Correlation Between LG Display and Canadian Utilities
Can any of the company-specific risk be diversified away by investing in both LG Display and Canadian Utilities at the same time? Although using a correlation coefficient on its own may not help to predict future stock returns, this module helps to understand the diversifiable risk of combining LG Display and Canadian Utilities into the same portfolio, which is an essential part of the fundamental portfolio management process.
By analyzing existing cross correlation between LG Display Co and Canadian Utilities Limited, you can compare the effects of market volatilities on LG Display and Canadian Utilities and check how they will diversify away market risk if combined in the same portfolio for a given time horizon. You can also utilize pair trading strategies of matching a long position in LG Display with a short position of Canadian Utilities. Check out your portfolio center. Please also check ongoing floating volatility patterns of LG Display and Canadian Utilities.

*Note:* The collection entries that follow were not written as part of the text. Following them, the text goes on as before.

A KEGG organism pathway
Organism: Neisseria meningitidis M01-240149 (serogroup B) (Prokaryotes > Bacteria > Betaproteobacteria > Neisseria)

[Interactions and regulation (reference wiring, genes placed by orthology)]
* iscS activates NMBM01240149_1412 [tusA].
* iscS activates NMBM01240149_0119 [moeB].

[Genes]
* iscS (NMBM01240149_0776): cysteine desulfurase IscS [K04487; EC 2.8.1.7]
* NMBM01240149_1412: conserved hypothetical protein [K04085; EC 2.8.1.-]
* trmU (NMBM01240149_0625): tRNA (5-methylaminomethyl-2-thiouridylate)-methyltransferase [K00566; EC 2.8.1.13]
* NMBM01240149_0119: adenylyltransferase thiF [K21029; EC 2.7.7.80]
* thiS (NMBM01240149_0111): thiamine biosynthesis protein ThiS [K03154]

Name of this pathway: Sulfur relay system - Neisseria meningitidis M01-240149 (serogroup B)
KEGG pathway nmm04122
Class: Genetic Information Processing > Folding, sorting and degradation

Diversification Opportunities for LG Display and Canadian Utilities
-0.07 | Correlation Coefficient |
Good diversification
The 3 months correlation between LGA and Canadian is -0.07. Overlapping area represents the amount of risk that can be diversified away by holding LG Display Co and Canadian Utilities Limited in the same portfolio, assuming nothing else is changed. The correlation between historical prices or returns on Canadian Utilities and LG Display is a relative statistical measure of the degree to which these equity instruments tend to move together. The correlation coefficient measures the extent to which returns on LG Display Co are associated (or correlated) with Canadian Utilities. Values of the correlation coefficient range from -1 to +1, where. The correlation of zero (0) is possible when the price movement of Canadian Utilities has no effect on the direction of LG Display i.e., LG Display and Canadian Utilities go up and down completely randomly.
Pair Corralation between LG Display and Canadian Utilities
Assuming the 90 days horizon LG Display Co is expected to generate 3.03 times more return on investment than Canadian Utilities. However, LG Display is 3.03 times more volatile than Canadian Utilities Limited. It trades about 0.13 of its potential returns per unit of risk. Canadian Utilities Limited is currently generating about 0.03 per unit of risk. If you would invest 242.00 in LG Display Co on April 24, 2025 and sell it today you would earn a total of 40.00 from holding LG Display Co or generate 16.53% return on investment over 90 days.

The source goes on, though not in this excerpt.